By Yina Moe-Lange
Quantum computing is continuing to scale up and with the recent announcement from the Vancouver based quantum computing company, D-Wave, of their 2,000-qubit processor it does not show signs of slowing down. D-Wave is the first quantum computing company that has made the technology available for commercial use. The quantum computing processors are in direct competition with the more tradition types of chips used for Machine Learning and AI like GPUs and the newly announced second-generation TPU from Google.
The important part of quantum computing is that it replaces the traditional way of thinking of computing. By replacing the conventional bit, 0 or 1, with a new type of information, it opens up to exponential amounts of possibilities. The qubit can be in the superposition state where it is neither +1 or -1 yet, in a sense it is both, and it is this that allows for the superfast computing.
The D-Wave quantum computers use the process of annealing. This involves a series of microscopic magnets to be arrange on a grid. Each magnetic field influences each other and then they orient themselves into a position to minimize the amount of energy stored in the entire field. It is during this process, that one can change the strength of the magnetic field from each magnet so that the magnets orient themselves in a way to solve specific problems. To get to the solution, you begin with high amounts of energy so it is easy for the magnets to flip back and forth. Then as you lower the temperature, the magnets reach lower and lower levels of energy until they are frozen into the lowest energy state. Here it is possible to read the orientation of each magnet and find the answer to the problem. One can say that D-Wave’s quantum computer is a kind of analog computer relying on Nature’s algorithms to find the configuration of the lowest energy state.
This is where we get lucky. This specific class of quantum computing happens to be useful for a subset of optimization computing problems, especially those geared towards Machine Learning. Many Machine Learning problems can be reformulated as energy problems. The D-Wave quantum computers are designed to support problems that need high level reasoning followed by decision making. The quantum computing allows for AI systems to imitate human thought processes much more closely than a classical processor. And while the idea of quantum computing can be hard to understand, its use in Machine Learning is clearly opening up new opportunities.
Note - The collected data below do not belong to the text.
One subsystem of bin.2 (chinnyy/Gapseq_sponge_MAGs), a genome-scale metabolic model of an organism or community that the file does not name: 30 reactions and 2 genes.

1. (3R)-3-Hydroxypalmitoyl-[acyl-carrier-protein]:NADP+ oxidoreductase, EC 1.1.1.100
   NADP + R-3-hydroxypalmitoyl-acyl-carrierprotein- <=> H+ + NADPH + 3-oxohexadecanoyl-acp  (cytosol)
   Genes: contig_16_1866561_1865902

2. (3R)-3-Hydroxyhexanoyl-[acyl-carrier-protein]:NADP+ oxidoreductase, EC 1.1.1.100
   NADP + D-3-Hydroxyhexanoyl-[acp] <=> H+ + NADPH + 3-Oxohexanoyl-[acp]  (cytosol)
   Genes: contig_16_1866561_1865902

3. (3R)-3-Hydroxybutanoyl-[acyl-carrier protein]:NADP+ oxidoreductase, EC 1.1.1.100
   NADP + (R)-3-Hydroxybutanoyl-[acyl-carrier protein] <=> H+ + NADPH + Acetoacetyl-ACP  (cytosol)
   Genes: contig_16_1866561_1865902

4. (3R)-3-Hydroxydodecanoyl-[acyl-carrier-protein]:NADP+ oxidoreductase, EC 1.1.1.100
   NADP + D-3-Hydroxydodecanoyl-[acp] <=> H+ + NADPH + 3-oxododecanoyl-acp  (cytosol)
   Genes: contig_16_1866561_1865902

5. (3R)-3-Hydroxyoctanoyl-[acyl-carrier-protein]:NADP+ oxidoreductase, EC 1.1.1.100
   NADP + (R)-3-Hydroxyoctanoyl-[acyl-carrier protein] <=> H+ + NADPH + 3-oxooctanoyl-acp  (cytosol)
   Genes: contig_16_1866561_1865902

6. (3R)-3-Hydroxytetradecanoyl-[acyl-carrier-protein]:NADP+ oxidoreductase, EC 1.1.1.100
   NADP + HMA <=> H+ + NADPH + 3-oxotetradecanoyl-acp  (cytosol)
   Genes: contig_16_1866561_1865902

7. Octanoyl-[acyl-carrier protein]:malonyl-[acyl-carrier-protein] C-acyltransferase (decarboxylating), EC 2.3.1.179, 2.3.1.41
   H+ + Octanoyl-ACP + Malonyl-acyl-carrierprotein- => CO2 + 3-oxodecanoyl-acp + ACP  (cytosol)
   Genes: contig_16_1865657_1864572

8. (3R)-3-Hydroxydecanoyl-[acyl-carrier-protein]:NADP+ oxidoreductase, EC 1.1.1.100
   H+ + NADPH + 3-oxodecanoyl-acp => NADP + (R)-3-Hydroxydecanoyl-[acyl-carrier protein]  (cytosol)
   Genes: contig_16_1866561_1865902

9. Tetradecanoyl-[acyl-carrier protein]:malonyl-[acyl-carrier-protein] C-acyltransferase (decarboxylating), EC 2.3.1.179, 2.3.1.41
   H+ + Myristoyl-ACP + Malonyl-acyl-carrierprotein- => CO2 + 3-oxohexadecanoyl-acp + ACP  (cytosol)
   Genes: contig_16_1865657_1864572

10. dodecanoyl-[acyl-carrier-protein]:malonyl-[acyl-carrier-protein] C-acyltransferase (decarboxylating), EC 2.3.1.179, 2.3.1.41
   H+ + Dodecanoyl-ACP + Malonyl-acyl-carrierprotein- => CO2 + 3-oxotetradecanoyl-acp + ACP  (cytosol)
   Genes: contig_16_1865657_1864572

11. butyryl-[acyl-carrier protein]:malonyl-[acyl-carrier-protein] C-acyltransferase (decarboxylating), EC 2.3.1.179, 2.3.1.41
   H+ + Butyryl-ACP + Malonyl-acyl-carrierprotein- => CO2 + 3-Oxohexanoyl-[acp] + ACP  (cytosol)
   Genes: contig_16_1865657_1864572

12. Decanoyl-[acyl-carrier protein]:malonyl-[acyl-carrier-protein] C-acyltransferase (decarboxylating), EC 2.3.1.179, 2.3.1.41
   H+ + Decanoyl-ACP + Malonyl-acyl-carrierprotein- => CO2 + 3-oxododecanoyl-acp + ACP  (cytosol)
   Genes: contig_16_1865657_1864572

13. hexanoyl-[acyl-carrier protein]:malonyl-[acyl-carrier-protein] C-acyltransferase (decarboxylating), EC 2.3.1.179, 2.3.1.41
   H+ + Hexanoyl-ACP + Malonyl-acyl-carrierprotein- => CO2 + 3-oxooctanoyl-acp + ACP  (cytosol)
   Genes: contig_16_1865657_1864572

14. 3-oxoacyl-[acyl-carrier-protein] synthase (n-C12:1), EC 2.3.1.179, 2.3.1.41
   H+ + Malonyl-acyl-carrierprotein- + cis-dec-3-enoyl-[acyl-carrier protein] => CO2 + ACP + 3-oxo-cis-dodec-5-enoyl-[acyl-carrier protein]  (cytosol)
   Genes: contig_16_1865657_1864572

15. 3-oxoacyl-[acyl-carrier-protein] reductase (n-C12:1), EC 1.1.1.100
   H+ + NADPH + 3-oxo-cis-dodec-5-enoyl-[acyl-carrier protein] <=> NADP + (R)-3-hydroxy-cis-dodec-5-enoyl-[acyl-carrier protein]  (cytosol)
   Genes: contig_16_1866561_1865902

16. 3-oxoacyl-[acyl-carrier-protein] synthase (n-C14:1), EC 2.3.1.179, 2.3.1.41
   H+ + Malonyl-acyl-carrierprotein- + cis-dodec-5-enoyl-[acyl-carrier protein] => CO2 + ACP + 3-oxo-cis-myristol-7-eoyl-[acyl-carrier protein]  (cytosol)
   Genes: contig_16_1865657_1864572

17. 3-oxoacyl-[acyl-carrier-protein] reductase (n-C14:1), EC 1.1.1.100
   H+ + NADPH + 3-oxo-cis-myristol-7-eoyl-[acyl-carrier protein] <=> NADP + (R)-3-hydroxy-cis-myristol-7-eoyl-[acyl-carrier protein]  (cytosol)
   Genes: contig_16_1866561_1865902

18. 3-oxoacyl-[acyl-carrier-protein] synthase (n-C16:1), EC 2.3.1.179, 2.3.1.41
   H+ + Malonyl-acyl-carrierprotein- + Tetradecenoyl-ACP => CO2 + ACP + 3-oxo-cis-palm-9-eoyl-[acyl-carrier protein]  (cytosol)
   Genes: contig_16_1865657_1864572

19. 3-oxoacyl-[acyl-carrier-protein] reductase (n-C16:1), EC 1.1.1.100
   H+ + NADPH + 3-oxo-cis-palm-9-eoyl-[acyl-carrier protein] <=> NADP + (R)-3-hydroxy-cis-palm-9-eoyl-[acyl-carrier protein]  (cytosol)
   Genes: contig_16_1866561_1865902

20. 3-oxoacyl-[acyl-carrier-protein] synthase (n-C18:0), EC 2.3.1.179, 2.3.1.41
   H+ + Malonyl-acyl-carrierprotein- + Palmitoyl-ACP => CO2 + ACP + 3-Oxooctadecanoyl-[acyl-carrier protein]  (cytosol)
   Genes: contig_16_1865657_1864572

21. 3-oxoacyl-[acyl-carrier-protein] reductase (n-C18:0), EC 1.1.1.100
   H+ + NADPH + 3-Oxooctadecanoyl-[acyl-carrier protein] <=> NADP + R-3-Hydroxyoctadecanoyl-acyl-carrierprotein-  (cytosol)
   Genes: contig_16_1866561_1865902

22. 3-oxoacyl-[acyl-carrier-protein] synthase (n-C18:1), EC 2.3.1.179, 2.3.1.41
   H+ + Malonyl-acyl-carrierprotein- + Hexadecenoyl-ACP => CO2 + ACP + 3-oxo-cis-vacc-11-enoyl-[acyl-carrier protein]  (cytosol)
   Genes: contig_16_1865657_1864572

23. 3-oxoacyl-[acyl-carrier-protein] reductase (n-C18:1), EC 1.1.1.100
   H+ + NADPH + 3-oxo-cis-vacc-11-enoyl-[acyl-carrier protein] <=> NADP + (R)-3-hydroxy-cis-vacc-11-enoyl-[acyl-carrier protein]  (cytosol)
   Genes: contig_16_1866561_1865902

24. b-ketoacyl synthetase (Iso-C14:0), EC 2.3.1.179, 2.3.1.41
   12 H+ + 8 NADPH + 4 Malonyl-acyl-carrierprotein- + Iso-C6:0 ACP => 4 CO2 + 8 NADP + 4 H2O + 4 ACP + Iso-C14:0 ACP  (cytosol)
   Genes: contig_16_1865657_1864572

25. b-ketoacyl synthetase (Iso-C15:0), EC 2.3.1.179, 2.3.1.41
   12 H+ + 8 NADPH + 4 Malonyl-acyl-carrierprotein- + Iso-C7:0 ACP => 4 CO2 + 8 NADP + 4 H2O + 4 ACP + iso-C15:0 ACP  (cytosol)
   Genes: contig_16_1865657_1864572

26. b-ketoacyl synthetase (C15:0), EC 2.3.1.179, 2.3.1.41
   15 H+ + 10 NADPH + 5 Malonyl-acyl-carrierprotein- + Fatty Acid (n-C5:0 ACP) => 5 CO2 + 10 NADP + 5 H2O + 5 ACP + pentadecanoyl-ACP (n-C15:0ACP)  (cytosol)
   Genes: contig_16_1865657_1864572

27. b-ketoacyl synthetase (Iso-C16:0), EC 2.3.1.179, 2.3.1.41
   15 H+ + 10 NADPH + 5 Malonyl-acyl-carrierprotein- + Iso-C6:0 ACP => 5 CO2 + 10 NADP + 5 H2O + 5 ACP + Iso-C16:0 ACP  (cytosol)
   Genes: contig_16_1865657_1864572

28. b-ketoacyl synthetase (C17:0), EC 2.3.1.179, 2.3.1.41
   18 H+ + 12 NADPH + 6 Malonyl-acyl-carrierprotein- + Fatty Acid (n-C5:0 ACP) => 6 CO2 + 12 NADP + 6 H2O + 6 ACP + heptadecanoyl-ACP (n-C17:0ACP)  (cytosol)
   Genes: contig_16_1865657_1864572

29. MALONYL-ACPDECARBOX-RXN, EC 2.3.1.179, 2.3.1.41
   H+ + Malonyl-acyl-carrierprotein- => CO2 + Acetyl-ACP  (cytosol)
   Genes: contig_16_1865657_1864572

30. Acyl-[acyl-carrier-protein]:malonyl-[acyl-carrier-protein] C-acyltransferase (decarboxylating), EC 2.3.1.179, 2.3.1.41
   H+ + Malonyl-acyl-carrierprotein- + Acetyl-ACP => CO2 + Acetoacetyl-ACP + ACP  (cytosol)
   Genes: contig_16_1865657_1864572

Subsystem: octanoyl-[acyl-carrier protein] biosynthesis (mitochondria, yeast)
94. R hydroxy acetylthio acyl CoA thioesterase  Acetylthio C40
   3 Hydroxy 4 acetylthiobutanyl CoA + H2O -> 3 Hydroxy 4 acetylthiobutanoic acid + Coenzyme A + H+  (cytosol)

Genes: k141_98_47, k141_69_68, k141_131_96

Subsystem: PHAs Metabolism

In the impending fight between the GPUs and TPUs, there is a possibility that quantum computing will pass in the outside lane. A key element in D-Wave’s quantum computing is that it isn’t necessarily designed to solve every problem but it is addressing the same need in the processing market that GPUs currently fulfill. Google released a paper in which they find that there is a considerable computational advantage when using the D-Wave quantum computer over a classical processor. In many aspects, a quantum computer can do the same thing a GPU can do, just faster, and these days, time is money.